This is an article about the Huguenot silversmiths – French refugees who traveled to America in the 17th and 18th centuries – and their ability to create works in the popular styles of the times. It originally appeared in the July 1939 issue of American Collector magazine, a publication which ran from 1933-1948 and served antique collectors and dealers.
To those countries that afford asylum to the victims, national persecutions frequently reward the befrienders to a far greater degree than was anticipated. America was largely colonized by people fleeing from religious, economic, or political oppression, and in the latter part of the 17th Century, England absorbed several thousand Huguenot refugees and soon left her neighbor, who cast them out, far behind in commercial and industrial enterprise.
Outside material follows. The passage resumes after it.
Automatic matches of the figure's words to Homo sapiens gene names (unchecked): ZEB2, HES6, TET2, EZH2, ATRX, SPIB, RUNX2, NFATC3, MYC, IKZF1, MTOR, TCF4, SF3B1, TP53, SRSF2, RB1, ZRSR2, ATM, IRF7, BCL11A, ETV6, NRAS, KRAS, IRF8, IRF5, CIITA, TLR9, TLR7, IRF3, TNF, BLNK, CD80, CD40, SYK, SRC, NLRP3, AIM2, AXL, TLR2, TLR4, MYD88, CD28, CTLA4, TLR3, POLI, BCL2, GLUL, ICOS, BTK, TRAF6, TRAF3, TIGIT, CD27, CD47, SIRPA

Caption: Plasmacytoid dendritic cell (pDC) development and functions. During development and activation of pDC, several networks are successively involved as specification program, differentiation program, innate and adaptive response pathways, and regulatory pathways. Specification program of pDC start in progenitors through PU.1 expression, FLT3 and TCF4 pathway leading to IRF8 activation. Differentiation into pDC depends to SPIB expression leading to IRF7, IRF8 and IRF5 activation, IFN-I (IFNα, IFNβ, IFNω) and IFN-III (IFNλ) secretion, and expression of several genes involved in pDC functions. Innate response develops from pattern recognition receptors (PPRs) such as Toll-like receptors (TLR), NOD-like receptors (NLRs), cytosolic DNA sensors (CDCs) and receptor for advanced glycation end products (RAGE) leading to IFN-I secretion, cytokines and chemokines secretion, and proteins expression involved in adaptive response. After activation and molecule of histocompatibility complex (MHC) class II antigen presentation, pDCs express several immune checkpoint molecules. Other regulatory molecules are expressed by pDC after IFN-I and cytokines production. Specific markers were reported in Blastic pDC Neoplasm (BPDCN, purple background), Mature pDC Proliferation (MPDCP, pink), and solid cancers (salmon red) including mutations (star) and overexpression (underline).
Paper: Plasmacytoid Dendritic Cells, a Novel Target in Myeloid Neoplasms. Xavier Roussel, et al. Cancers (Basel). 2022 Jul;14(14):3545. PMC9317563, F1
Pathway figure: Plasmacytoid Dendritic Cells, a Novel Target in Myeloid Neoplasms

These Huguenots lived largely in the provincial cities where they virtually controlled such industries as papermaking, silk and woolen weaving, stocking and glove-making and, being essentially merchant minded, the French export trade. Also among them were a sufficient number of silversmiths to leave definite impress on both English and American craftsmanship of the 18th Century.
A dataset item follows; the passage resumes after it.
HOXB7 (Homo sapiens): relations recorded in Comparative Toxicogenomics Database
Pathway Commons computed the links between genes from records about chemicals. Many just mean that two genes share a chemical or a treatment in the cited papers.

HOXB7 has its expression controlled by TGFB1 [PMID 30165855].
HOXB7 is affected by 17beta-estradiol [PMID 23019147, 30165855, 31614463]; 2,2',4,4'-Tetrabromodiphenyl ether [PMID 32653021]; Aroclor 1254 [PMID 16934159]; CHIR 99021 [PMID 31711903]; N(alpha)-methyl-L-tryptophan [PMID 31054353]; S-(1,2-dichlorovinyl)-L-cysteine [PMID 35811015]; Vincristine [PMID 23649840]; abacavir [PMID 31711903]; aflatoxin B1 [PMID 27153756]; all-trans-retinoic acid [PMID 16845368, 21934132]; amosite asbestos [PMID 29626692]; aristolochic acid A [PMID 33212167]; benzo[a]pyrene [PMID 27901495]; bisphenol A [PMID 16029874, 25181051, 31601247]; bleomycin A5 [PMID 21040473]; caffeine [PMID 31711903]; crocidolite asbestos [PMID 29626692]; ethyl methanesulfonate [PMID 23649840]; ethylene glycol [PMID 31711903]; fulvestrant [PMID 31601247]; gold molecular entity [PMID 34973136]; lipopolysaccharide [PMID 35811015]; methanol [PMID 31711903]; methyl methanesulfonate [PMID 23649840]; mono(2-ethylhexyl) phthalate [PMID 31711903].
HOXB7 is affected by nickel atom [PMID 25583101]; nilotinib [PMID 31711903]; phenytoin [PMID 31711903]; temozolomide [PMID 31758290]; testosterone enanthate [PMID 17440010]; thalidomide [PMID 31711903]; triclosan [PMID 30510588]; valproic acid [PMID 23179753, 24896083, 31711903].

It is amazing how little the essential features of persecution vary through the ages. A page from the 17th Century or from the 20th, the unlovely story runs much the same. First, a series of oppressive measures curtailing civic liberty; then religious intolerance, culminating, in the case of the Huguenots, in the revocation of the Edict of Nantes.
Finally, seizure of property and extreme cruelty whereby, harried beyond endurance, they were yet forbidden to leave the country. But, of course, they went just the same. The French seaports were closed to them and outgoing boats were searched, but there were still land borders and across them several hundred thousand managed to escape over the years, to Holland, Switzerland, the German principalities, and thence to England and America.
The reason for the considerable number of silversmiths among them was probably as much economic as religious. The wars of Louis XIV and the building of his palace at Versailles had been military and architectural extravagances costly almost to the point of ruin. Private purses were so depleted by taxes that clients for fine plate were few. And even had there been orders, material for making pieces was almost non-existent since Louis had ordered all plate melted down to furnish currency for his ventures.
So, many a silversmith found himself out of work and naturally moved on to greener pastures. In fact, we find them in England even before 1685. Granted there was a little trade jealousy at first, but it soon disappeared because of the national sympathy evoked by religious persecution, a sympathy all the more fervent because of the incidents leading to the Revolution of 1688. America, already a refuge for the oppressed, proved fertile territory for the many Huguenot émigrés who presently arrived.
So England gained such masters of their craft as Paul Lamerie, Pierre Platel, and Lewis Mattayer; while American silversmithing was enriched by such men as Bartholomew Le Roux, Cesar Ghiselin, Rene Grignon, Simeon Soumain, Thauvet Besley, Paul Revere, and many others mostly found in the larger centers.
All things considered, one would expect to find these Huguenot master craftsmen with registered marks re-establishing themselves in London and various American centers, but careful study of records does not disclose a single name that can with certainty be considered that of a master workman with a recorded mark in his native France. On the contrary, the refugee craftsmen seem to have been journeymen who rose to enough prominence for a registered mark only after they settled in England, and some of them, like the great Paul Lamerie, actually learned their trade there.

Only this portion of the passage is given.